Search the entries below for "epidermidis" and copy each matching line.

Items listed in a dataset

◆ ◆ ◆ ◆ ◆ ◆ ◆

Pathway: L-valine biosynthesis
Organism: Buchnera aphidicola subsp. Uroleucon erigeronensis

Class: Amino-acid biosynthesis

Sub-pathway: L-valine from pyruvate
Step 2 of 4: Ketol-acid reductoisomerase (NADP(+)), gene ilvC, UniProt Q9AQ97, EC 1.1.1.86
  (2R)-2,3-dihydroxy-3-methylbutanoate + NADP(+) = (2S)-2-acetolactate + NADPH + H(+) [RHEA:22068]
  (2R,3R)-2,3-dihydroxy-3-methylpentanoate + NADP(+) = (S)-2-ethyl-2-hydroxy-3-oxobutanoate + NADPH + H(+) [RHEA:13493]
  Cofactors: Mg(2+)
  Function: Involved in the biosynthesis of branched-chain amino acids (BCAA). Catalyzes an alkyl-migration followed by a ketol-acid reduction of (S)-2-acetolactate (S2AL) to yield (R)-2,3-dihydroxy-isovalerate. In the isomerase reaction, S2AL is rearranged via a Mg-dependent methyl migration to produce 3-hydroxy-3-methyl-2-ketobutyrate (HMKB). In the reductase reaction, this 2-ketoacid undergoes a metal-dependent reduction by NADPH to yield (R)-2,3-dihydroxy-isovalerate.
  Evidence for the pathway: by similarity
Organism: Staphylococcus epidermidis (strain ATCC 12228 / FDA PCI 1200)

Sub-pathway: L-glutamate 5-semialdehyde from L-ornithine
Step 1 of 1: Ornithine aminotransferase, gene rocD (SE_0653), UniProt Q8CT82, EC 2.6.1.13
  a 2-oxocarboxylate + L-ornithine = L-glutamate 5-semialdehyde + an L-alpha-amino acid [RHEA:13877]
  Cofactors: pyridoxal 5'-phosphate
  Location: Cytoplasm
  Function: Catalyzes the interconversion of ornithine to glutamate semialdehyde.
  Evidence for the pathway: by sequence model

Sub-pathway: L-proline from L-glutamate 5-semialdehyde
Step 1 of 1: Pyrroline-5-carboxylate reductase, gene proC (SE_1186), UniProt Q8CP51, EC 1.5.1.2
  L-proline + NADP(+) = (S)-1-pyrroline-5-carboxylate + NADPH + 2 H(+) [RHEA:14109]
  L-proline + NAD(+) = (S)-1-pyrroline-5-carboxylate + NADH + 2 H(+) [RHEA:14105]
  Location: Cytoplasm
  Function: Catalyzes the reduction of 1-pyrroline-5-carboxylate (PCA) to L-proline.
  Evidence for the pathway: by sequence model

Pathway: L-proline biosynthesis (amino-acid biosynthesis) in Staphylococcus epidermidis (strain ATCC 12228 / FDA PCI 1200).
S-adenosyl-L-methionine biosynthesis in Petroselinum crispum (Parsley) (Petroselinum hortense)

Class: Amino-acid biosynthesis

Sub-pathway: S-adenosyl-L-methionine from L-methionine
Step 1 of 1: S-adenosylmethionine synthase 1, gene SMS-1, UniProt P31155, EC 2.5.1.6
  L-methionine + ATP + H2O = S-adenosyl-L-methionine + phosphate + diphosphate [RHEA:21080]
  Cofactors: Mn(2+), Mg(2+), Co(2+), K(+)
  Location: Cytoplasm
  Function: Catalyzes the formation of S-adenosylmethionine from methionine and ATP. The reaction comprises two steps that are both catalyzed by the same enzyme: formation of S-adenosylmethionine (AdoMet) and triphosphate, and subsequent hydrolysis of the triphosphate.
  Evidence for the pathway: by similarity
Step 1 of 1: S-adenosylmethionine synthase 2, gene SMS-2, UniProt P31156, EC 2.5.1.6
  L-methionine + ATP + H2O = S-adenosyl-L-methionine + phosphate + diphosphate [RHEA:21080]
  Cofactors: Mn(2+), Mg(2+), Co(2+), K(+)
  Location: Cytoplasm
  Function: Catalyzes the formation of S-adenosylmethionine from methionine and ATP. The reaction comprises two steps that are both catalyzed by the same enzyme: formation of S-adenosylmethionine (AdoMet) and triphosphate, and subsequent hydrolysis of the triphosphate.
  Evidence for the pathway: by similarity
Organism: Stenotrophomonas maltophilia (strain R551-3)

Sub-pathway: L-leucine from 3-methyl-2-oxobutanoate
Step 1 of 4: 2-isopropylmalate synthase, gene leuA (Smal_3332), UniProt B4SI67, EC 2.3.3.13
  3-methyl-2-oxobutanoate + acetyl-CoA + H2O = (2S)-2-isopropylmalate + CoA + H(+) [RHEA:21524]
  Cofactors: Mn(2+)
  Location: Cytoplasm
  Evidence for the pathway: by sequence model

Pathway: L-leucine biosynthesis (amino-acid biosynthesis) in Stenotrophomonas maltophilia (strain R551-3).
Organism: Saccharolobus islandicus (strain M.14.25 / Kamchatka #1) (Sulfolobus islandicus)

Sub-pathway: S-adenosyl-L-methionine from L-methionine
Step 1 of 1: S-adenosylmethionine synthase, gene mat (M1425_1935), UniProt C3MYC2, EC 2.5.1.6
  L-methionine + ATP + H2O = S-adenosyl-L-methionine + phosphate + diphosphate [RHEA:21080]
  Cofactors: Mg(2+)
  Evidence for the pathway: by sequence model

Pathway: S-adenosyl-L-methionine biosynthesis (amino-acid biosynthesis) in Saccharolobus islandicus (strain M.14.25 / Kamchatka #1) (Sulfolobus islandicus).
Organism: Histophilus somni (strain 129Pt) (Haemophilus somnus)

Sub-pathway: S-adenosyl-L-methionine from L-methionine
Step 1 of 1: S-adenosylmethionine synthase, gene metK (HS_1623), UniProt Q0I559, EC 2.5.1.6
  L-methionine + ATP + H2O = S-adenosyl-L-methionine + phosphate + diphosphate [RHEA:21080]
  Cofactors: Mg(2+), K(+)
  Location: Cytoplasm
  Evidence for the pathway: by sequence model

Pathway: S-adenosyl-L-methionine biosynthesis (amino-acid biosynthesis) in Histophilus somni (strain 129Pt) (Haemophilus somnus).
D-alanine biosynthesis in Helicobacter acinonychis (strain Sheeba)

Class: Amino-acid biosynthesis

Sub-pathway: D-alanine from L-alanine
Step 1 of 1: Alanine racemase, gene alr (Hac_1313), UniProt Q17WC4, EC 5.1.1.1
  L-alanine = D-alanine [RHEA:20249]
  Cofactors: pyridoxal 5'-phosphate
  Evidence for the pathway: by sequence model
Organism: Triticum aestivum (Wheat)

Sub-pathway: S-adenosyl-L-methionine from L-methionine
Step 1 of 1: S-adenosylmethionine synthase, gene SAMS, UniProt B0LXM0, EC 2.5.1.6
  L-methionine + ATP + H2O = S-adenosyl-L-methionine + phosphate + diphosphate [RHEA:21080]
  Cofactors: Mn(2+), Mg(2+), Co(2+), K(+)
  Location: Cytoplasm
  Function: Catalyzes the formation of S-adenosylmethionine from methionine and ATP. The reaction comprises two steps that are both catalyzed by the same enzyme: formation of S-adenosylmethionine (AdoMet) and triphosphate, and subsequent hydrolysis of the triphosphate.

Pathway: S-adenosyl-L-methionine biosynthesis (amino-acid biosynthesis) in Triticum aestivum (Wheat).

◆ ◆ ◆ ◆ ◆ ◆ ◆

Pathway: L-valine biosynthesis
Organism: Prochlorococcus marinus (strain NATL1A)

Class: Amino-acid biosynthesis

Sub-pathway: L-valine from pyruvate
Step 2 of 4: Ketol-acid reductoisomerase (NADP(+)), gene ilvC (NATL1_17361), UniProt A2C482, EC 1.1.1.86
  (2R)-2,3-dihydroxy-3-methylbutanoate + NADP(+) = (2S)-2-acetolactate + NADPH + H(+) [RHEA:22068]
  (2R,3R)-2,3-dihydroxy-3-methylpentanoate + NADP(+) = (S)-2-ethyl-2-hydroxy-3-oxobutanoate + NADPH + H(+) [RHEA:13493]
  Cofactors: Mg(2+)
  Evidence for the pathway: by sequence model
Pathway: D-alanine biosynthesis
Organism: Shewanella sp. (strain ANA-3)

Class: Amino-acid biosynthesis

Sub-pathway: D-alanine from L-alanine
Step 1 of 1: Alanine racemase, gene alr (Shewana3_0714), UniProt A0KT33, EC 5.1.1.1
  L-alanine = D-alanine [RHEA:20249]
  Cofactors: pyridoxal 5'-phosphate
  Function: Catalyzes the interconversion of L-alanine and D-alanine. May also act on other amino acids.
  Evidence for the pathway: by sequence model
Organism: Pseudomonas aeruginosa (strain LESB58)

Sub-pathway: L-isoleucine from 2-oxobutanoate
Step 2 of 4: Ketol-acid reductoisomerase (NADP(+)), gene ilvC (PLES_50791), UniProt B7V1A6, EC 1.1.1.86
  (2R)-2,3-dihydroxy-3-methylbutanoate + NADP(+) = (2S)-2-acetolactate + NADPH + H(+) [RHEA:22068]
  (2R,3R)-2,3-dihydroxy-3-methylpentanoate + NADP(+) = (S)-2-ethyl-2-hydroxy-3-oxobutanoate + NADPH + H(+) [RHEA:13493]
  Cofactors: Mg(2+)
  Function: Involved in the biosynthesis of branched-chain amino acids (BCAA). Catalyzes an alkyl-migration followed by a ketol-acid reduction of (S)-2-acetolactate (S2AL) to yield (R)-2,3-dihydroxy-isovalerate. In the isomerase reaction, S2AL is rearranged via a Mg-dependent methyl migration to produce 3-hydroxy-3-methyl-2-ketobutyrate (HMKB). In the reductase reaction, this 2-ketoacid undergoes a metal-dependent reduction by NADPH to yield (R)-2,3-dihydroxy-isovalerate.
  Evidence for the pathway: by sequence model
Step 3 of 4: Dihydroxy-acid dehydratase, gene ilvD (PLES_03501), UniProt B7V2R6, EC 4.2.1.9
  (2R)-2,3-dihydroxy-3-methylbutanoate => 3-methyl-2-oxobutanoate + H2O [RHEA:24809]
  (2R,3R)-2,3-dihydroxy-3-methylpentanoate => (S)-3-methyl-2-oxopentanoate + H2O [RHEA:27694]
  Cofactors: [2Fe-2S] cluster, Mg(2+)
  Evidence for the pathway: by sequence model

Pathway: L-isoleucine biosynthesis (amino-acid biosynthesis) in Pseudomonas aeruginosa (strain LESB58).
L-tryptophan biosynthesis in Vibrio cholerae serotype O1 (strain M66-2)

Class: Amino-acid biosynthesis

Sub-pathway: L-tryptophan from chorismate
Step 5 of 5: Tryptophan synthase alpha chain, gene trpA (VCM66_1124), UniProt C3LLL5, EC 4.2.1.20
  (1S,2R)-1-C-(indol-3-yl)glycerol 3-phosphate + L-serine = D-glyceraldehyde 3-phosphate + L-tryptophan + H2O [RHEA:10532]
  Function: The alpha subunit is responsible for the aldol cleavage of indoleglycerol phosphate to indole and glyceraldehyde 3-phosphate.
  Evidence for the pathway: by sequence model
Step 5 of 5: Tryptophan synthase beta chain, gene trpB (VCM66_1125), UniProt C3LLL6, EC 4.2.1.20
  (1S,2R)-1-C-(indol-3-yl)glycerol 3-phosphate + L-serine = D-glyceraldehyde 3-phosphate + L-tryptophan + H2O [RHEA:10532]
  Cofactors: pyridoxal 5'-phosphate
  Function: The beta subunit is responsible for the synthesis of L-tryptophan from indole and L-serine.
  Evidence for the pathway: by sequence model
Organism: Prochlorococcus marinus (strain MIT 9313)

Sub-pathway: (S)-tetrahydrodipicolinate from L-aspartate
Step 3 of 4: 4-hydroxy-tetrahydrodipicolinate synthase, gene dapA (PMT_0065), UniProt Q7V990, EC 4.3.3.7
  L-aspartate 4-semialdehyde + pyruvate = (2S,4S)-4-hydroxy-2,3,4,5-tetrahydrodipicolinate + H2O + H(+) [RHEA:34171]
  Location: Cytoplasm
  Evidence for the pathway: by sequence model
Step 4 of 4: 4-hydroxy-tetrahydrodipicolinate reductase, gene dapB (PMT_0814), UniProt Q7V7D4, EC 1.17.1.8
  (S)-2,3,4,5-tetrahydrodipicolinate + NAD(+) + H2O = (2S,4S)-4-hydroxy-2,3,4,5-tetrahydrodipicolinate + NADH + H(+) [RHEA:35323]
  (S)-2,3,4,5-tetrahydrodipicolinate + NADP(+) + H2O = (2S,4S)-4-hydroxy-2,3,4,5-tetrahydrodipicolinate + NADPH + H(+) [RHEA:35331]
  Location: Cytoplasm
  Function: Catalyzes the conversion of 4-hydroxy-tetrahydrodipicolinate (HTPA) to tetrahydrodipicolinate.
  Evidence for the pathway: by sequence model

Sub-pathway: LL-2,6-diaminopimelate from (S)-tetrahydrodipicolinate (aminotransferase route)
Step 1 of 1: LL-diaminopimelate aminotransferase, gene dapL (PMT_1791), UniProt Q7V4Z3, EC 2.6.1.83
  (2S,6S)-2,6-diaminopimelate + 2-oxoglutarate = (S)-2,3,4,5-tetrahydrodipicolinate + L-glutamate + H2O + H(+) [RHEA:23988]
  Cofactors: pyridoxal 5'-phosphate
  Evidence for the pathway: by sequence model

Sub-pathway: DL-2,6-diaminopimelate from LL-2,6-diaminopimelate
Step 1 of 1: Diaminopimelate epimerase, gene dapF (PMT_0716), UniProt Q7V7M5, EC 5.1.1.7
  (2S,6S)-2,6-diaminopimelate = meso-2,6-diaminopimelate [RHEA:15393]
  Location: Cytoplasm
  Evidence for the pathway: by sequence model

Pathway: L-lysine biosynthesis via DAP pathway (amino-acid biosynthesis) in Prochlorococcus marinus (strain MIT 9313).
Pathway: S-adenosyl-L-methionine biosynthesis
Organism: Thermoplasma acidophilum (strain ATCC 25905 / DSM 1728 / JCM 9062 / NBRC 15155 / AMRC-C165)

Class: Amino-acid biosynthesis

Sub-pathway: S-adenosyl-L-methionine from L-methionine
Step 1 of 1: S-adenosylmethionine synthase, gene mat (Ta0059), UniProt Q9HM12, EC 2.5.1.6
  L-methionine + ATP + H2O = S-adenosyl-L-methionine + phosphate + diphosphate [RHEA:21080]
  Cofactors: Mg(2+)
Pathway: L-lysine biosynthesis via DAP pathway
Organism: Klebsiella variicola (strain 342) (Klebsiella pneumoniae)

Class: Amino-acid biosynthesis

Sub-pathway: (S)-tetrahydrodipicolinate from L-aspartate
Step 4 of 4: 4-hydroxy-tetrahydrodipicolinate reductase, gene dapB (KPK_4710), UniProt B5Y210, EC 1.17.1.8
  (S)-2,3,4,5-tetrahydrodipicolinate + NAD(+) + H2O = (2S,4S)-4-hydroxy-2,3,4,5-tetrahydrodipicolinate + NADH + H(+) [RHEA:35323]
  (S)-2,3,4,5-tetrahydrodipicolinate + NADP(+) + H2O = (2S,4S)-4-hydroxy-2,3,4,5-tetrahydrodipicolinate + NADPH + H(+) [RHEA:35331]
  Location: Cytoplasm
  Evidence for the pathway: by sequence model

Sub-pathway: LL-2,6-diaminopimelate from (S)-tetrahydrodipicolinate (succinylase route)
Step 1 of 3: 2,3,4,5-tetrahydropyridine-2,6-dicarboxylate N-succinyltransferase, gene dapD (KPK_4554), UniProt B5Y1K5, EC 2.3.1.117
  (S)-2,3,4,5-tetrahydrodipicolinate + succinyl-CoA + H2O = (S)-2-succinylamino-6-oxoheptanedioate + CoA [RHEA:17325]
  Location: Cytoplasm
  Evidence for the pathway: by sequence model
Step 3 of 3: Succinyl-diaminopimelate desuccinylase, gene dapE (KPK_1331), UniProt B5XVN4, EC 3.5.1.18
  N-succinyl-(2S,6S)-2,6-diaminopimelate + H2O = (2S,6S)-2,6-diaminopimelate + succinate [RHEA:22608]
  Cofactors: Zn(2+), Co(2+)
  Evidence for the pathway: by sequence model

◆ ◆ ◆ ◆ ◆ ◆ ◆

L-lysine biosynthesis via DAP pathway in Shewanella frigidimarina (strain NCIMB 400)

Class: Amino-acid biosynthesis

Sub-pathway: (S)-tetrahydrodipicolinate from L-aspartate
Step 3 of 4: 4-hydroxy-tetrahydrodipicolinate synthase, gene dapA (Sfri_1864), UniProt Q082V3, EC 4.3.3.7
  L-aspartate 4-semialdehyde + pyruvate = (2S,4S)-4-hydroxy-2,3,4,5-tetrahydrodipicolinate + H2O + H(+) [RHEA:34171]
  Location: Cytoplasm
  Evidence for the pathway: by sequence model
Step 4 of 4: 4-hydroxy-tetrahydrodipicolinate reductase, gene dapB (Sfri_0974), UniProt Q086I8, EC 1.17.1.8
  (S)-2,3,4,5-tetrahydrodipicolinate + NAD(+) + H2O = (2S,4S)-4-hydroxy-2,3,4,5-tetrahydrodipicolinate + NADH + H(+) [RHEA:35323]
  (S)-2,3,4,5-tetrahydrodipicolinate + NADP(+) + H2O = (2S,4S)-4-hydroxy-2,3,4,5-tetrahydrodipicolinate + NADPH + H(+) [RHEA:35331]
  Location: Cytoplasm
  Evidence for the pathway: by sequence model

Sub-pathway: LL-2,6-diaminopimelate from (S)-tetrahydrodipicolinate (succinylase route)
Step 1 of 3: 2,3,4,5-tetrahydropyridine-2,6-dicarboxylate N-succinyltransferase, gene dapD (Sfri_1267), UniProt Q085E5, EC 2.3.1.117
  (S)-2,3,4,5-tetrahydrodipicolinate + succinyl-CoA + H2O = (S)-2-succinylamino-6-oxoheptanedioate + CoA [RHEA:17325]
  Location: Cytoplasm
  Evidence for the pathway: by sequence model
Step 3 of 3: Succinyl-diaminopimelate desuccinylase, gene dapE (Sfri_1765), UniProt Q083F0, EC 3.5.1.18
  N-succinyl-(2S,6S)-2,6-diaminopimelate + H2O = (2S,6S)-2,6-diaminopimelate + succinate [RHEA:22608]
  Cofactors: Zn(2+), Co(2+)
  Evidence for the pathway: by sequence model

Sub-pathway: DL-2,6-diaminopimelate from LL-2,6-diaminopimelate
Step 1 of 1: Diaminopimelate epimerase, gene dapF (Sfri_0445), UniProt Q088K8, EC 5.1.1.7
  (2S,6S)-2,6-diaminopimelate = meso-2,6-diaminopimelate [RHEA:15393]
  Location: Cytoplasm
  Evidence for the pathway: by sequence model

◆ ◆ ◆ ◆ ◆ ◆ ◆

- Answer to the problem
Organism: Staphylococcus epidermidis (strain ATCC 12228 / FDA PCI 1200)
Pathway: L-proline biosynthesis (amino-acid biosynthesis) in Staphylococcus epidermidis (strain ATCC 12228 / FDA PCI 1200).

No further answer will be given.